— ENTRIES SUPPLIED —
Pathway: Aminoacyl-tRNA biosynthesis - Streptococcus ilei I-G2
KEGG pathway sig00970
Organism: Streptococcus ilei I-G2 (Prokaryotes > Bacteria > Bacilli > Streptococcus)
Class: Genetic Information Processing > Translation

## Reactions
- L-Tyrosine => L-Tyrosyl-tRNA(Tyr). ATP + L-Tyrosine + tRNA(Tyr) <=> AMP + Diphosphate + L-Tyrosyl-tRNA(Tyr) (R02918, EC 6.1.1.1). Catalysed by tyrosyl-tRNA synthetase: N596_08285.
- L-Alanine => L-Alanyl-tRNA. ATP + L-Alanine + tRNA(Ala) <=> AMP + Diphosphate + L-Alanyl-tRNA (R03038, EC 6.1.1.7). Catalysed by alanyl-tRNA synthetase: alaS (N596_01015).
- L-Arginine => L-Arginyl-tRNA(Arg). ATP + L-Arginine + tRNA(Arg) <=> AMP + Diphosphate + L-Arginyl-tRNA(Arg) (R03646, EC 6.1.1.19). Catalysed by arginyl-tRNA synthetase: N596_06925.
- L-Asparagine => L-Asparaginyl-tRNA(Asn). ATP + L-Asparagine + tRNA(Asn) <=> AMP + Diphosphate + L-Asparaginyl-tRNA(Asn) (R03648, EC 6.1.1.22). Catalysed by asparaginyl-tRNA synthetase: asnC (N596_03010).
- L-Asparaginyl-tRNA(Asn) => L-Aspartyl-tRNA(Asn). L-Asparaginyl-tRNA(Asn) + L-Glutamate + Orthophosphate + ADP <=> L-Aspartyl-tRNA(Asn) + L-Glutamine + ATP + H2O (R04212, EC 6.3.5.6). Catalysed by aspartyl-tRNA(Asn)/glutamyl-tRNA(Gln) amidotransferase subunit A: gatA (N596_05330); aspartyl-tRNA(Asn)/glutamyl-tRNA(Gln) amidotransferase subunit B: N596_05325; aspartyl-tRNA(Asn)/glutamyl-tRNA(Gln) amidotransferase subunit C: N596_05335.
- L-Cysteine => L-Cysteinyl-tRNA(Cys). ATP + L-Cysteine + tRNA(Cys) <=> AMP + Diphosphate + L-Cysteinyl-tRNA(Cys) (R03650, EC 6.1.1.16). Catalysed by cysteinyl-tRNA synthetase: N596_05905.
- L-Glutamate => L-Glutamyl-tRNA(Gln). ATP + L-Glutamate + tRNA(Gln) <=> AMP + Diphosphate + L-Glutamyl-tRNA(Gln) (R03651, EC 6.1.1.24). Catalysed by nondiscriminating glutamyl-tRNA synthetase: N596_06395.
- Glutaminyl-tRNA => L-Glutamyl-tRNA(Gln). Glutaminyl-tRNA + L-Glutamate + Orthophosphate + ADP <=> L-Glutamyl-tRNA(Gln) + L-Glutamine + ATP + H2O (R03905, EC 6.3.5.7). Catalysed by aspartyl-tRNA(Asn)/glutamyl-tRNA(Gln) amidotransferase subunit A: gatA; aspartyl-tRNA(Asn)/glutamyl-tRNA(Gln) amidotransferase subunit B: N596_05325; aspartyl-tRNA(Asn)/glutamyl-tRNA(Gln) amidotransferase subunit C: N596_05335.
- Glycine => Glycyl-tRNA(Gly). ATP + Glycine + tRNA(Gly) <=> AMP + Diphosphate + Glycyl-tRNA(Gly) (R03654, EC 6.1.1.14). Catalysed by glycyl-tRNA synthetase alpha chain: glyQ (N596_09510); glycyl-tRNA synthetase beta chain: N596_09515.
- L-Histidine => L-Histidyl-tRNA(His). ATP + L-Histidine + tRNA(His) <=> AMP + Diphosphate + L-Histidyl-tRNA(His) (R03655, EC 6.1.1.21). Catalysed by histidyl-tRNA synthetase: N596_07845.
- L-Isoleucine => L-Isoleucyl-tRNA(Ile). ATP + L-Isoleucine + tRNA(Ile) <=> AMP + Diphosphate + L-Isoleucyl-tRNA(Ile) (R03656, EC 6.1.1.5). Catalysed by isoleucyl-tRNA synthetase: ileS (N596_00325).
- L-Leucine => L-Leucyl-tRNA. ATP + L-Leucine + tRNA(Leu) <=> AMP + Diphosphate + L-Leucyl-tRNA (R03657, EC 6.1.1.4). Catalysed by leucyl-tRNA synthetase: N596_08750.
- L-Lysine => L-Lysyl-tRNA. ATP + L-Lysine + tRNA(Lys) <=> AMP + Diphosphate + L-Lysyl-tRNA (R03658, EC 6.1.1.6). Catalysed by lysyl-tRNA synthetase, class II: lysS (N596_04310).
- L-Methionine => L-Methionyl-tRNA. ATP + L-Methionine + tRNA(Met) <=> AMP + Diphosphate + L-Methionyl-tRNA (R03659, EC 6.1.1.10). Catalysed by methionyl-tRNA synthetase: N596_00455.
- L-Methionyl-tRNA + 10-Formyltetrahydrofolate <=> Tetrahydrofolate + N-Formylmethionyl-tRNA (R03940, EC 2.1.2.9). Catalysed by methionyl-tRNA formyltransferase: N596_09655.
- L-Phenylalanine => L-Phenylalanyl-tRNA(Phe). ATP + L-Phenylalanine + tRNA(Phe) <=> AMP + Diphosphate + L-Phenylalanyl-tRNA(Phe) (R03660, EC 6.1.1.20). Catalysed by phenylalanyl-tRNA synthetase alpha chain: pheS (N596_04120); phenylalanyl-tRNA synthetase beta chain: N596_04110.
- L-Proline => L-Prolyl-tRNA(Pro). ATP + L-Proline + tRNA(Pro) <=> AMP + Diphosphate + L-Prolyl-tRNA(Pro) (R03661, EC 6.1.1.15). Catalysed by prolyl-tRNA synthetase: N596_08900.
- L-Serine => L-Seryl-tRNA(Ser). ATP + L-Serine + tRNA(Ser) <=> AMP + Diphosphate + L-Seryl-tRNA(Ser) (R03662, EC 6.1.1.11). Catalysed by seryl-tRNA synthetase: N596_09375.
- L-Threonine => L-Threonyl-tRNA(Thr). ATP + L-Threonine + tRNA(Thr) <=> AMP + Diphosphate + L-Threonyl-tRNA(Thr) (R03663, EC 6.1.1.3). Catalysed by threonyl-tRNA synthetase: N596_04465.
- L-Tryptophan => L-Tryptophanyl-tRNA(Trp). ATP + L-Tryptophan + tRNA(Trp) <=> AMP + Diphosphate + L-Tryptophanyl-tRNA(Trp) (R03664, EC 6.1.1.2). Catalysed by tryptophanyl-tRNA synthetase: N596_07165.
- L-Valine => L-Valyl-tRNA(Val). ATP + L-Valine + tRNA(Val) <=> AMP + Diphosphate + L-Valyl-tRNA(Val) (R03665, EC 6.1.1.9). Catalysed by valyl-tRNA synthetase: N596_00120.
- L-Aspartate => L-Aspartyl-tRNA(Asp). tRNA(Asp) + L-Aspartate + ATP <=> L-Aspartyl-tRNA(Asp) + Diphosphate + AMP (R05577, EC 6.1.1.12). Catalysed by aspartyl-tRNA synthetase: N596_06995.
- L-Glutamate => L-Glutamyl-tRNA(Glu). tRNA(Glu) + L-Glutamate + ATP <=> L-Glutamyl-tRNA(Glu) + Diphosphate + AMP (R05578, EC 6.1.1.24). Catalysed by nondiscriminating glutamyl-tRNA synthetase: N596_06395.
- L-Serine => L-Seryl-tRNA(Sec). ATP + L-Serine + tRNA(Sec) <=> AMP + Diphosphate + L-Seryl-tRNA(Sec) (R08218, EC 6.1.1.11). Catalysed by seryl-tRNA synthetase: N596_09375.

## Other genes on the map
- N596_07315: tRNA-Ala [K14218]
- N596_09730: tRNA-Ala [K14218]
- N596_00045: tRNA-Arg [K14219]
- N596_00050: tRNA-Arg [K14219]
- N596_07370: tRNA-Arg [K14219]
- N596_07375: tRNA-Arg [K14219]
- N596_02210: tRNA-Arg [K14219]
- N596_07205: tRNA-Arg [K14219]
- N596_01955: tRNA-Arg [K14219]
- N596_07180: tRNA-Asn [K14220]
- N596_09300: tRNA-Asn [K14220]
- N596_00015: tRNA-Asp [K14221]
- N596_07340: tRNA-Asp [K14221]
- N596_06690: tRNA-Cys [K14222]
- N596_02200: tRNA-Gln [K14223]
- N596_08150: tRNA-Gln [K14223]
- N596_07185: tRNA-Glu [K14224]
- N596_08115: tRNA-Glu [K14224]
- N596_07295: tRNA-Glu [K14224]
- N596_07410: tRNA-Gly [K14225]
- N596_08105: tRNA-Gly [K14225]
- N596_00035: tRNA-Gly [K14225]
- N596_07360: tRNA-Gly [K14225]
- N596_08145: tRNA-His [K14226]
- N596_07415: tRNA-Ile [K14227]
- N596_08110: tRNA-Ile [K14227]
- N596_08155: tRNA-Leu [K14228]
- N596_08985: tRNA-Leu [K14228]
- N596_00025: tRNA-Leu [K14228]
- N596_07350: tRNA-Leu [K14228]
- N596_00040: tRNA-Leu [K14228]
- N596_07365: tRNA-Leu [K14228]
- N596_06275: tRNA-Leu [K14228]
- N596_08585: tRNA-Lys [K14229]
- N596_08580: tRNA-Lys [K14229]
- N596_00020: tRNA-Lys [K14229]
- N596_07345: tRNA-Lys [K14229]
- N596_07385: tRNA-Met [K14230]
- N596_07400: tRNA-Met [K14230]
- N596_08125: tRNA-Met [K14230]
- N596_07390: tRNA-Met [K14230]
- N596_07405: tRNA-Phe [K14231]
- N596_08130: tRNA-Phe [K14231]
- N596_00055: tRNA-Pro [K14232]
- N596_07380: tRNA-Pro [K14232]
- N596_06280: tRNA-Ser [K14233]
- N596_07420: tRNA-Ser [K14233]
- N596_07395: tRNA-Ser [K14233]
- N596_08120: tRNA-Ser [K14233]
- N596_01300: tRNA-Ser [K14233]
- N596_09045: tRNA-Thr [K14234]
- N596_00030: tRNA-Thr [K14234]
- N596_07355: tRNA-Thr [K14234]
- N596_04615: tRNA-Thr [K14234]
- N596_08140: tRNA-Trp [K14235]
- N596_02195: tRNA-Tyr [K14236]
- N596_08135: tRNA-Tyr [K14236]
- N596_00010: tRNA-Val [K14237]
- N596_07335: tRNA-Val [K14237]
- N596_08100: tRNA-Val [K14237]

— TRY IT —
The answer must be the line containing "- N596_08115: tRNA-Glu [K14224]" and every line after it through the last line of the records above, repeated exactly.

— TASK OUTPUT —
- N596_08115: tRNA-Glu [K14224]
- N596_07295: tRNA-Glu [K14224]
- N596_07410: tRNA-Gly [K14225]
- N596_08105: tRNA-Gly [K14225]
- N596_00035: tRNA-Gly [K14225]
- N596_07360: tRNA-Gly [K14225]
- N596_08145: tRNA-His [K14226]
- N596_07415: tRNA-Ile [K14227]
- N596_08110: tRNA-Ile [K14227]
- N596_08155: tRNA-Leu [K14228]
- N596_08985: tRNA-Leu [K14228]
- N596_00025: tRNA-Leu [K14228]
- N596_07350: tRNA-Leu [K14228]
- N596_00040: tRNA-Leu [K14228]
- N596_07365: tRNA-Leu [K14228]
- N596_06275: tRNA-Leu [K14228]
- N596_08585: tRNA-Lys [K14229]
- N596_08580: tRNA-Lys [K14229]
- N596_00020: tRNA-Lys [K14229]
- N596_07345: tRNA-Lys [K14229]
- N596_07385: tRNA-Met [K14230]
- N596_07400: tRNA-Met [K14230]
- N596_08125: tRNA-Met [K14230]
- N596_07390: tRNA-Met [K14230]
- N596_07405: tRNA-Phe [K14231]
- N596_08130: tRNA-Phe [K14231]
- N596_00055: tRNA-Pro [K14232]
- N596_07380: tRNA-Pro [K14232]
- N596_06280: tRNA-Ser [K14233]
- N596_07420: tRNA-Ser [K14233]
- N596_07395: tRNA-Ser [K14233]
- N596_08120: tRNA-Ser [K14233]
- N596_01300: tRNA-Ser [K14233]
- N596_09045: tRNA-Thr [K14234]
- N596_00030: tRNA-Thr [K14234]
- N596_07355: tRNA-Thr [K14234]
- N596_04615: tRNA-Thr [K14234]
- N596_08140: tRNA-Trp [K14235]
- N596_02195: tRNA-Tyr [K14236]
- N596_08135: tRNA-Tyr [K14236]
- N596_00010: tRNA-Val [K14237]
- N596_07335: tRNA-Val [K14237]
- N596_08100: tRNA-Val [K14237]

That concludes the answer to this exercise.